▶ Exercise brief
Scan the records for the word "Rummagene". Return each line where it is found.

▶ Provided data

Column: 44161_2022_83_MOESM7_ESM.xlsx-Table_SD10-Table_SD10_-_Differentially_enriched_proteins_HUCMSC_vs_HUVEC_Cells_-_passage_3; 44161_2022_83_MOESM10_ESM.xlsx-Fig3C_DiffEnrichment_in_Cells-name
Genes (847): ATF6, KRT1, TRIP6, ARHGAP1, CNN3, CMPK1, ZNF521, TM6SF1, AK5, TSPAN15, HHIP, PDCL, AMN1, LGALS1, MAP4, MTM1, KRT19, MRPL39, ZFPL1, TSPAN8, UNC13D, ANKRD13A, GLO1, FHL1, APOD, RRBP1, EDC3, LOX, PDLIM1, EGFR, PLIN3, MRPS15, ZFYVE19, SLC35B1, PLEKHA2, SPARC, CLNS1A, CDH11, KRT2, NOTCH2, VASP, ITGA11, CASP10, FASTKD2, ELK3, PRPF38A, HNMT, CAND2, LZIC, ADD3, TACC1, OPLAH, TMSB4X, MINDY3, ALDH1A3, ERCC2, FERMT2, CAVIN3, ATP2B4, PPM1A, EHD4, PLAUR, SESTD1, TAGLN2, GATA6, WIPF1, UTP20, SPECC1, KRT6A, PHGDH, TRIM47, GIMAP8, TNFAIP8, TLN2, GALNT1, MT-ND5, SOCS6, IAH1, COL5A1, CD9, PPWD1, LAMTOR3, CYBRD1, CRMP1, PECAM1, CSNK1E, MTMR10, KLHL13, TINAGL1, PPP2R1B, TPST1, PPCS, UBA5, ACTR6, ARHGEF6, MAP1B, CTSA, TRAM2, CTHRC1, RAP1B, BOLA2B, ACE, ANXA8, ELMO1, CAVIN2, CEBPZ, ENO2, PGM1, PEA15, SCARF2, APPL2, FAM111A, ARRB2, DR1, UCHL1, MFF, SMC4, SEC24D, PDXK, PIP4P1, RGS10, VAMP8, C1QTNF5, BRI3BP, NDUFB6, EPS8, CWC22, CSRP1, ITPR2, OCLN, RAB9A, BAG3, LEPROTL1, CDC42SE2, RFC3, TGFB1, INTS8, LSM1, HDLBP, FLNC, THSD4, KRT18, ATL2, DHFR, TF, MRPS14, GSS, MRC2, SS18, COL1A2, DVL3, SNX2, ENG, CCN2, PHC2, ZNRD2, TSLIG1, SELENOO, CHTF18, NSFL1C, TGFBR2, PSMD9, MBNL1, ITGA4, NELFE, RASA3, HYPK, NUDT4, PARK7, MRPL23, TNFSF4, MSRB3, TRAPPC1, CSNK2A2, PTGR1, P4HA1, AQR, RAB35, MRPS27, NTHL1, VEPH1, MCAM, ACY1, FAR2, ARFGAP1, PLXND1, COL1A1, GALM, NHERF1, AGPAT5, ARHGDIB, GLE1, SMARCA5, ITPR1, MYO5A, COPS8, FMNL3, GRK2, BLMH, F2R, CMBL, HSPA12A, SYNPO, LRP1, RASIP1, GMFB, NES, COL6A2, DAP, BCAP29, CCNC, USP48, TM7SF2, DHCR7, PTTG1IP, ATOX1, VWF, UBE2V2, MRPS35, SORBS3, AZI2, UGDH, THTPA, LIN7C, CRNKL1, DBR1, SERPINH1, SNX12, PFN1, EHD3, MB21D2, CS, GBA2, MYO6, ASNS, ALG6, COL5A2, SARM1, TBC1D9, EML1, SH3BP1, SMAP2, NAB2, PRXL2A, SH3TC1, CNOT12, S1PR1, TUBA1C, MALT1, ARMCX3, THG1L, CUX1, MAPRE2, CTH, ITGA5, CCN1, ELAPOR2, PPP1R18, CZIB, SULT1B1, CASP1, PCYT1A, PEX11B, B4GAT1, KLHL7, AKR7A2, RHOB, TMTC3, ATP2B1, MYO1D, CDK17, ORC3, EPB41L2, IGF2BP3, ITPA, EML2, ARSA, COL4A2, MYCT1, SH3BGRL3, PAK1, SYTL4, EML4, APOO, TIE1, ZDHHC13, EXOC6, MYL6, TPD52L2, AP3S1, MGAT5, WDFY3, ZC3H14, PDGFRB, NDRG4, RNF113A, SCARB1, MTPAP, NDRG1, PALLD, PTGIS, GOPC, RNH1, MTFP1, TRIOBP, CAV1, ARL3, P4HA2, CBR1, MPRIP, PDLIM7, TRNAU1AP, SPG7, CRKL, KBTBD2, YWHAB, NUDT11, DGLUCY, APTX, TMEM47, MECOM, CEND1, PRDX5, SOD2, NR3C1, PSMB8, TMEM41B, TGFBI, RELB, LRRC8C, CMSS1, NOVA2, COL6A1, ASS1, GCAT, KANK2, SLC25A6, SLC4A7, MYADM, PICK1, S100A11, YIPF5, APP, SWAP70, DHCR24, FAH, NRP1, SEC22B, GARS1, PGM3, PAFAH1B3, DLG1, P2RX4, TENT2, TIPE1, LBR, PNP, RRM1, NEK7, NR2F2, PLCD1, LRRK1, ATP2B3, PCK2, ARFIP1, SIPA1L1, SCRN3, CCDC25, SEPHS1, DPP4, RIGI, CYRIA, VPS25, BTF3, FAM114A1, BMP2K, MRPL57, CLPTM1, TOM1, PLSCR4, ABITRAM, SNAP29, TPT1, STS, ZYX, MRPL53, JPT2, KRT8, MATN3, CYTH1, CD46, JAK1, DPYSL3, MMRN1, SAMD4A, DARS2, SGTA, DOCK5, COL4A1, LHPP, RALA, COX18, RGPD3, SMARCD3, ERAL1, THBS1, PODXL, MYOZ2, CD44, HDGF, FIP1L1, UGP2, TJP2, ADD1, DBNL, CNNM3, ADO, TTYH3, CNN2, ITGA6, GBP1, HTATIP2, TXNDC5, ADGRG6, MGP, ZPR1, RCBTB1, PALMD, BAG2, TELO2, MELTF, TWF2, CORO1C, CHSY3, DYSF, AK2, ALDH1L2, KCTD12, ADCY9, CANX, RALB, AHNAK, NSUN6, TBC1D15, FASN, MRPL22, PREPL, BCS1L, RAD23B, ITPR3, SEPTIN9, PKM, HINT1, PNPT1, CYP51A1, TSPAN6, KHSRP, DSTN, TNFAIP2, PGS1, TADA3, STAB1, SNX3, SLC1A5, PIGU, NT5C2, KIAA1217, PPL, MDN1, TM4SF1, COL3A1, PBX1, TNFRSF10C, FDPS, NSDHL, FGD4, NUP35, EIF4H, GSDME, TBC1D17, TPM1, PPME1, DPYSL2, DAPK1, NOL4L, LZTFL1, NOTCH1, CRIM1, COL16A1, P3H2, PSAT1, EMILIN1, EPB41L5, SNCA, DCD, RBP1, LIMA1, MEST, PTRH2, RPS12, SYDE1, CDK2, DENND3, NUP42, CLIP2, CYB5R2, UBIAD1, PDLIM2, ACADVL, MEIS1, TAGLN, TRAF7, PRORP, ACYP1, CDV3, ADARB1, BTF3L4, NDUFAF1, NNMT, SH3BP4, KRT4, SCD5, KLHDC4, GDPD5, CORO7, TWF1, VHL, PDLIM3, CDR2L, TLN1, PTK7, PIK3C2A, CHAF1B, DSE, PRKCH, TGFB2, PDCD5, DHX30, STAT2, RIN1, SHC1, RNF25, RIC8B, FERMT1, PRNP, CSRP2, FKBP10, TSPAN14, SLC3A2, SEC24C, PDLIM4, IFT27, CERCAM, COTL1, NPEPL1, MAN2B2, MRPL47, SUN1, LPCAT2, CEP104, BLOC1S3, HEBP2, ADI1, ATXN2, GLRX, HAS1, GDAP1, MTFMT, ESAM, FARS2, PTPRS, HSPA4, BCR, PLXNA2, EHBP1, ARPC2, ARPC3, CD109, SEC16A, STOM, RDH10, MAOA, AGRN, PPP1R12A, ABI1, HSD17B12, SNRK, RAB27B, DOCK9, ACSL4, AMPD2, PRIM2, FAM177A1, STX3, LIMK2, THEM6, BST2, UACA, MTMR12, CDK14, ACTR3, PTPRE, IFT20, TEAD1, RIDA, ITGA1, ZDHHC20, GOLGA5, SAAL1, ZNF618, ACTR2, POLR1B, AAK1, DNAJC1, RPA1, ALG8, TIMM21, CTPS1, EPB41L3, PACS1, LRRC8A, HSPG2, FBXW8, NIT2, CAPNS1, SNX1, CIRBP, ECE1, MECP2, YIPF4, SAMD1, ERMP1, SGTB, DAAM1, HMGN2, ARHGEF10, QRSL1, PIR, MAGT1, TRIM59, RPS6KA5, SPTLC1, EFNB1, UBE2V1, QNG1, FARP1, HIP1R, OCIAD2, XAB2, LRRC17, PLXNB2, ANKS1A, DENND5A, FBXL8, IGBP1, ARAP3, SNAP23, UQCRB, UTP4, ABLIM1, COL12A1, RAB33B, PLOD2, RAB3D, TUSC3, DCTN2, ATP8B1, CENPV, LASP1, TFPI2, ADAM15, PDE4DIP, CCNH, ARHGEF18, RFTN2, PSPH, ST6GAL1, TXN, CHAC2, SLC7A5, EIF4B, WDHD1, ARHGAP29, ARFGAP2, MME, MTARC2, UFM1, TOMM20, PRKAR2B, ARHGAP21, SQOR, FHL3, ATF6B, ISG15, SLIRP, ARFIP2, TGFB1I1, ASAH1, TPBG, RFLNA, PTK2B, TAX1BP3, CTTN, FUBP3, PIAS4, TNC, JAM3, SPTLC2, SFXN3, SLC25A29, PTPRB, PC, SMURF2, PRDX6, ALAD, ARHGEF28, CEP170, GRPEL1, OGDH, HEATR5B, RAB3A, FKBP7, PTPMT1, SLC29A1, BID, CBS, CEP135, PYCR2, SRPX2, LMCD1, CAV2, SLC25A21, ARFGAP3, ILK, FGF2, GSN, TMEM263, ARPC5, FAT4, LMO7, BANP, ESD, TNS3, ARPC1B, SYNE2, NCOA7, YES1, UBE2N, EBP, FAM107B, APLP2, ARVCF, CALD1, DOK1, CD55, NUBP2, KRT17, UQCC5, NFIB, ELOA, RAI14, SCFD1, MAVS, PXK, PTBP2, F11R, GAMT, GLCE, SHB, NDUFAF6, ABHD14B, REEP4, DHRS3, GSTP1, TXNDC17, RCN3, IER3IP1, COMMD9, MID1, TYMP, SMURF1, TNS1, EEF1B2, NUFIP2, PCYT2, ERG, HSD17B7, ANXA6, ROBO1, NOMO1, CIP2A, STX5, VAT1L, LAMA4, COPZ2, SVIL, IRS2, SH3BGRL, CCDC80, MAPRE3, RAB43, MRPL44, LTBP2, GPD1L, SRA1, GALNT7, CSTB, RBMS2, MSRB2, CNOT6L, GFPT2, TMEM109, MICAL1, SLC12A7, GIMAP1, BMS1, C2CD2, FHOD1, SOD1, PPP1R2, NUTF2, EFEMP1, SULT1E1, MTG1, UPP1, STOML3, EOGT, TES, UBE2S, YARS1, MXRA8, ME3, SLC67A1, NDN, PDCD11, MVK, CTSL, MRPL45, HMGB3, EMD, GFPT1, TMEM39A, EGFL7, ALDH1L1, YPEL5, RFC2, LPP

* * *

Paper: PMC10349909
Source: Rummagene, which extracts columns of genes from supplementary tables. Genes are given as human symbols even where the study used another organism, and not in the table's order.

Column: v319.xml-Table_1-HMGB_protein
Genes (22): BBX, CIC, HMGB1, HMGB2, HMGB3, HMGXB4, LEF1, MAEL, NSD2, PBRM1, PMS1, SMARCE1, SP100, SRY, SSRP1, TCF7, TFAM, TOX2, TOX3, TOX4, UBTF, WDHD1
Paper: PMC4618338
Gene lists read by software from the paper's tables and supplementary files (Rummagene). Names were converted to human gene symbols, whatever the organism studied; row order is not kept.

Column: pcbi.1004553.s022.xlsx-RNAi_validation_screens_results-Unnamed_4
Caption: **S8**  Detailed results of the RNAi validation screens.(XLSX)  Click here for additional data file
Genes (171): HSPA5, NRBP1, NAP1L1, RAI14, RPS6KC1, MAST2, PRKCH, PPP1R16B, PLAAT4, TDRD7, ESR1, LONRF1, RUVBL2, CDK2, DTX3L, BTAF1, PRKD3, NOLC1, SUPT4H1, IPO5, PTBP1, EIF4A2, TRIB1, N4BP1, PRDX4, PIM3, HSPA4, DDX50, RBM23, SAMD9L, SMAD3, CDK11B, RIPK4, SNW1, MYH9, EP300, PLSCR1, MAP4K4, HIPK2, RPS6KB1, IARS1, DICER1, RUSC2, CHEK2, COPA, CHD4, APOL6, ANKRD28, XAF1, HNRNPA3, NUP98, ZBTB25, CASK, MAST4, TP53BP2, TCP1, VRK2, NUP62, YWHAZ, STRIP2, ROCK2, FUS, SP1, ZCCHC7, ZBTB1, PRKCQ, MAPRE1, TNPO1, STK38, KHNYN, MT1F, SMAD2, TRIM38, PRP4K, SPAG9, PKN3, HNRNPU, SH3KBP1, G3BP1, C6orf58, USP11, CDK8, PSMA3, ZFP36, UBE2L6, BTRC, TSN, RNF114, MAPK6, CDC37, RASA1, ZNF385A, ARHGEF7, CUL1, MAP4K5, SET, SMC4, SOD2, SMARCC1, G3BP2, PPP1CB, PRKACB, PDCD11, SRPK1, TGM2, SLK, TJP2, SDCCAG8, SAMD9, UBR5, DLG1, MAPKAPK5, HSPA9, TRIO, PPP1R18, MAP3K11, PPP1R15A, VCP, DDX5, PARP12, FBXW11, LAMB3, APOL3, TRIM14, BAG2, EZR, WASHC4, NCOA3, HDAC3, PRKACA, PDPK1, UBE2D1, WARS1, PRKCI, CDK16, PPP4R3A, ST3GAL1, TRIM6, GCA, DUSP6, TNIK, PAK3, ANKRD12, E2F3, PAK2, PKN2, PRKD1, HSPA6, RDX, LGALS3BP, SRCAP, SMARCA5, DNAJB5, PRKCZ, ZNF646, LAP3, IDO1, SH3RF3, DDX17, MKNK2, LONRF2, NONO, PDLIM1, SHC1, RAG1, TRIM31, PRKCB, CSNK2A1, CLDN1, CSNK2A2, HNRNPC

* * *

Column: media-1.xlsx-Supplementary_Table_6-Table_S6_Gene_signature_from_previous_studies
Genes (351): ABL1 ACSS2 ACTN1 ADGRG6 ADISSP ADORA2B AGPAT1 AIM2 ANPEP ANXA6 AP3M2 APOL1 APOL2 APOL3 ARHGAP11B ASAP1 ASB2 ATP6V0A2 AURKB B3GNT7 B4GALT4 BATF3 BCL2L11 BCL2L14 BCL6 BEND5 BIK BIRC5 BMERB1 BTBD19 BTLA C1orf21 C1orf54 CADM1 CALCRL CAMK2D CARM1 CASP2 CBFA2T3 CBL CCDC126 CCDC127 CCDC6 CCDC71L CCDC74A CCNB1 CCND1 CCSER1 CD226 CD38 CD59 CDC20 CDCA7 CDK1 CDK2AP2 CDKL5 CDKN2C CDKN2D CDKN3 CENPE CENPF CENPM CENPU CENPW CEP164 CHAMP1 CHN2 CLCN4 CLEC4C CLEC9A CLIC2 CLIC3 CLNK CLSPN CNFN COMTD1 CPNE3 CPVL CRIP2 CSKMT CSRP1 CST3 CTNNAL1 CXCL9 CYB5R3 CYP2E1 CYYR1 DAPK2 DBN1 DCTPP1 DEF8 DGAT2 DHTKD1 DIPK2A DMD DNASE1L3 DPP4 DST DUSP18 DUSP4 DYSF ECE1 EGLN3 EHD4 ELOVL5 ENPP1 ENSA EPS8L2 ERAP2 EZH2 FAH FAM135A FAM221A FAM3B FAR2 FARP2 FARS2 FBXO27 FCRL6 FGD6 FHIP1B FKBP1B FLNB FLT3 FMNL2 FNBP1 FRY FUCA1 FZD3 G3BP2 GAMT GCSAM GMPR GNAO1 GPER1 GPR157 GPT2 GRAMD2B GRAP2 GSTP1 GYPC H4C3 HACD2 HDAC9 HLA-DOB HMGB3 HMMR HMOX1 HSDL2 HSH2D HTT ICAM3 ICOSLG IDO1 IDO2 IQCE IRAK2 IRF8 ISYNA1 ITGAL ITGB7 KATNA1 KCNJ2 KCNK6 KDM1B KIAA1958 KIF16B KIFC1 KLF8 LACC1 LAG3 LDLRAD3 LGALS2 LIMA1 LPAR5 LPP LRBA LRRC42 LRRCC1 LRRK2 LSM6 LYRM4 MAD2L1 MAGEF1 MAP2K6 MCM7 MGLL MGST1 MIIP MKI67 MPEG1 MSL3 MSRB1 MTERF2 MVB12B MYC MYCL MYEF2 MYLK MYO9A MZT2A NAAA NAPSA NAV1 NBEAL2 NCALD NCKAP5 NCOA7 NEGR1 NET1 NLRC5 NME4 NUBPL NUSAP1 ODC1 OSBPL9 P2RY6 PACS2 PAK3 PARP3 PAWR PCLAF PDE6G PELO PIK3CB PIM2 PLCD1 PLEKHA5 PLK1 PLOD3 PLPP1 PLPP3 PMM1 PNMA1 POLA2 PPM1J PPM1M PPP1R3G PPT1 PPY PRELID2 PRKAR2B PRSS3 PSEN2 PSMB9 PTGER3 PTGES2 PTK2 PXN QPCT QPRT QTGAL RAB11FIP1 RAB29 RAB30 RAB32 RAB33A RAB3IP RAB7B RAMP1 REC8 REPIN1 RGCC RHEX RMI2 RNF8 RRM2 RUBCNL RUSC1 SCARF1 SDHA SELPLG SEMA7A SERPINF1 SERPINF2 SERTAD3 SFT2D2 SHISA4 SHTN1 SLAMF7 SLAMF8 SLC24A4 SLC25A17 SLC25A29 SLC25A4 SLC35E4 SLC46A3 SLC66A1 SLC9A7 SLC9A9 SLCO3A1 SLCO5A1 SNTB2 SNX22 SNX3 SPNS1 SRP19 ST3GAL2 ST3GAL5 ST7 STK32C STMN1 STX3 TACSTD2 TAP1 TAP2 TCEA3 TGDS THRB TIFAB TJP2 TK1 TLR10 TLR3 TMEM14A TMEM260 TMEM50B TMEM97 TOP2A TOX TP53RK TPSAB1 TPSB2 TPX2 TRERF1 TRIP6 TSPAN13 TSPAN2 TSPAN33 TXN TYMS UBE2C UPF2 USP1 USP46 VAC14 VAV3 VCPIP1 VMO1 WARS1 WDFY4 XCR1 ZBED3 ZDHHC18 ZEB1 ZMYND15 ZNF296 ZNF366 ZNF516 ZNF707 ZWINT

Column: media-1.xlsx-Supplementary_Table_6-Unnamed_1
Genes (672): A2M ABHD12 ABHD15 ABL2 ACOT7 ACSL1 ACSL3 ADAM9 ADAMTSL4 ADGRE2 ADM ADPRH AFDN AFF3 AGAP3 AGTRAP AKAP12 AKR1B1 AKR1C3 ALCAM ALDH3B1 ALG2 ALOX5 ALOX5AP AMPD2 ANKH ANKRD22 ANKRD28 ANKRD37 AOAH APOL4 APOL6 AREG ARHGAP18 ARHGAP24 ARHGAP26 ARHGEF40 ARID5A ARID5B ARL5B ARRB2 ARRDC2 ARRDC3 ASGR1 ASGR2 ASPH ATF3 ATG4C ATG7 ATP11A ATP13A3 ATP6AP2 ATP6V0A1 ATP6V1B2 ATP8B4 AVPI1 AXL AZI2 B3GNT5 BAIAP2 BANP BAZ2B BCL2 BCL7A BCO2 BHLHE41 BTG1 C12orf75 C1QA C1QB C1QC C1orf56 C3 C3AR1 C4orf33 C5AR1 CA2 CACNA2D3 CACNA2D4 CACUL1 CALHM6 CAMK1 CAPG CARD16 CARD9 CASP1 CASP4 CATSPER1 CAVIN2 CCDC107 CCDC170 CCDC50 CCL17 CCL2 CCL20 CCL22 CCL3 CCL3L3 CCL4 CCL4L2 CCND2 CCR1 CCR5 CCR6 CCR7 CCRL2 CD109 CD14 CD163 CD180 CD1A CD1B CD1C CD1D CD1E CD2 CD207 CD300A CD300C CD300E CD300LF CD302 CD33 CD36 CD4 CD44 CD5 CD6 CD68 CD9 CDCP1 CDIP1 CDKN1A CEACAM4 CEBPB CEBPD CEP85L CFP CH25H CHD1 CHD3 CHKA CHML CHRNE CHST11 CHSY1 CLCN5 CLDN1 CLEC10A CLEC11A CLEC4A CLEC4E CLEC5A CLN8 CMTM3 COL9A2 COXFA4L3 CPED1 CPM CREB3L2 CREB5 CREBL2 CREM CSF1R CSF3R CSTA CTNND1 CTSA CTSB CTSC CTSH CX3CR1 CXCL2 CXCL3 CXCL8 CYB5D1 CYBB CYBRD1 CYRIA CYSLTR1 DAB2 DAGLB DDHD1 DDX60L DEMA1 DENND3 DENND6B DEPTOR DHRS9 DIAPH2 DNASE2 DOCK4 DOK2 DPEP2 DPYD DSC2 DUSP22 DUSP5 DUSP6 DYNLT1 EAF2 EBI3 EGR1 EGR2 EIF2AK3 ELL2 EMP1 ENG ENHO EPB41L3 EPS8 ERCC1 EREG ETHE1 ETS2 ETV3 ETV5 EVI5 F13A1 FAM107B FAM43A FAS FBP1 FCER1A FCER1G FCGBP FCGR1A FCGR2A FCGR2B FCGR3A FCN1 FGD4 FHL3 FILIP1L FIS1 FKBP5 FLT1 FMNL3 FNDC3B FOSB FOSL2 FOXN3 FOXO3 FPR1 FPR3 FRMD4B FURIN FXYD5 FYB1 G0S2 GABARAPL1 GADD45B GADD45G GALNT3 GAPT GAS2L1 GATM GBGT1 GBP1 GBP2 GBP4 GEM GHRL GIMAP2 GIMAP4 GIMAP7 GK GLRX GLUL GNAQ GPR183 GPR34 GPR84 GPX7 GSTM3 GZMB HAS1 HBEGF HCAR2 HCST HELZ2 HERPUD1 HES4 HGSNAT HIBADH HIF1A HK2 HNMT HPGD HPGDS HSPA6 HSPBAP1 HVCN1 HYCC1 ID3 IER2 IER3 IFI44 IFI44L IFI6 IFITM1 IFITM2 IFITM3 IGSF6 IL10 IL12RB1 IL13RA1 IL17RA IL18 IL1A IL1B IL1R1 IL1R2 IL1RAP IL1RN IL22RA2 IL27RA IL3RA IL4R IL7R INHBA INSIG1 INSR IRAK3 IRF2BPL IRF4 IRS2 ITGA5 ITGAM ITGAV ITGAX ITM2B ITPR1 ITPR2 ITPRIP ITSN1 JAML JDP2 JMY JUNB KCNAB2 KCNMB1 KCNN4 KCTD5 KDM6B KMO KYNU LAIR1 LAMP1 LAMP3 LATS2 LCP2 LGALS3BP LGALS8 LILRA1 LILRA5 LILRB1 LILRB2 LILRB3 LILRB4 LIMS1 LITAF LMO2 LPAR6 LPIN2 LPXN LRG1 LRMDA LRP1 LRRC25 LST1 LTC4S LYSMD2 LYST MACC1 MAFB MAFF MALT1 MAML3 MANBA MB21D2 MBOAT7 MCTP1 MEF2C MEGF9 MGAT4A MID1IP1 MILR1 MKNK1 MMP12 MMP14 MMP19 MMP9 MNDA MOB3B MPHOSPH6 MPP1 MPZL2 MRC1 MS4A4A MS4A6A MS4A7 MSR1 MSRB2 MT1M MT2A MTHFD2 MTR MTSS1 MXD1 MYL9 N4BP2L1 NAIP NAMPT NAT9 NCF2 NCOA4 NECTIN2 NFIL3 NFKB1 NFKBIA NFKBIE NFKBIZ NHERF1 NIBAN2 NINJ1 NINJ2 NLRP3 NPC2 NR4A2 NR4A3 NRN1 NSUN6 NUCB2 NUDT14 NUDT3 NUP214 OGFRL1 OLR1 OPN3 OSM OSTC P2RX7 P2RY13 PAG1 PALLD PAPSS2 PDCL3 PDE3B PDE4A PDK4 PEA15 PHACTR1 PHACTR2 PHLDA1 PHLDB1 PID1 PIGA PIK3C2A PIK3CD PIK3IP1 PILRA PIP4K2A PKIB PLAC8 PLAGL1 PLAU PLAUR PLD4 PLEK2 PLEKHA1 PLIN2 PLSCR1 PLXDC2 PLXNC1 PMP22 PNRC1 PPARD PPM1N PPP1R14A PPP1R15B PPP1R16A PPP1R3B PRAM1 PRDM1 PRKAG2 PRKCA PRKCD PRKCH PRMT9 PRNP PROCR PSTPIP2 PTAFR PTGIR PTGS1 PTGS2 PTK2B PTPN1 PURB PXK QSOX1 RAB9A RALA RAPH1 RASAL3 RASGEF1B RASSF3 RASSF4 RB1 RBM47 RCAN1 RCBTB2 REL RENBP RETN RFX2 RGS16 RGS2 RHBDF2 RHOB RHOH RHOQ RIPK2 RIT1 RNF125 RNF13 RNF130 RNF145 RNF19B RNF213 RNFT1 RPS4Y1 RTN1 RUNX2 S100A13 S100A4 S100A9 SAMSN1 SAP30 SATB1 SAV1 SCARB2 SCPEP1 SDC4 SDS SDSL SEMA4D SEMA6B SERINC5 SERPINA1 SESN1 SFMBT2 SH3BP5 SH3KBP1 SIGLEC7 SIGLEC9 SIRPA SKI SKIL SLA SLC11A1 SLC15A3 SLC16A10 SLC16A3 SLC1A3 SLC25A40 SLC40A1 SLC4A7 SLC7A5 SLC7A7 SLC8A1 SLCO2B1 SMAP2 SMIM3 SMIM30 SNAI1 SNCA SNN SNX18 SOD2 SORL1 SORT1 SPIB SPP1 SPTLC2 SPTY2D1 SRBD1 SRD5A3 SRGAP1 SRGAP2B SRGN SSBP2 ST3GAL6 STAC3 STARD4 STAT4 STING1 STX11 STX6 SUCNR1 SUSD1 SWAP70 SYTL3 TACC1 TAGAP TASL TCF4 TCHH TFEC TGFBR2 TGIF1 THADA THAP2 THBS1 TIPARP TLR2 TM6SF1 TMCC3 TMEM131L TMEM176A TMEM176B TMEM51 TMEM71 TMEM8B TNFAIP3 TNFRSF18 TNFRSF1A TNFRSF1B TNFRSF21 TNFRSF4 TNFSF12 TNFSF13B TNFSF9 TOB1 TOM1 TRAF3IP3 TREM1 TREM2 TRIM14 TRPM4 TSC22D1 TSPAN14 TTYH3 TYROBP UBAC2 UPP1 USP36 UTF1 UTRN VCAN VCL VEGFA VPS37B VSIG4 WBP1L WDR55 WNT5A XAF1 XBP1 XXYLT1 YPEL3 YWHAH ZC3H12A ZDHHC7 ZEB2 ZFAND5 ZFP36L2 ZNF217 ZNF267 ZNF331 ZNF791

▶ Answer to this exercise
Source: Rummagene, which extracts columns of genes from supplementary tables. Genes are given as human symbols even where the study used another organism, and not in the table's order.
Gene lists read by software from the paper's tables and supplementary files (Rummagene). Names were converted to human gene symbols, whatever the organism studied; row order is not kept.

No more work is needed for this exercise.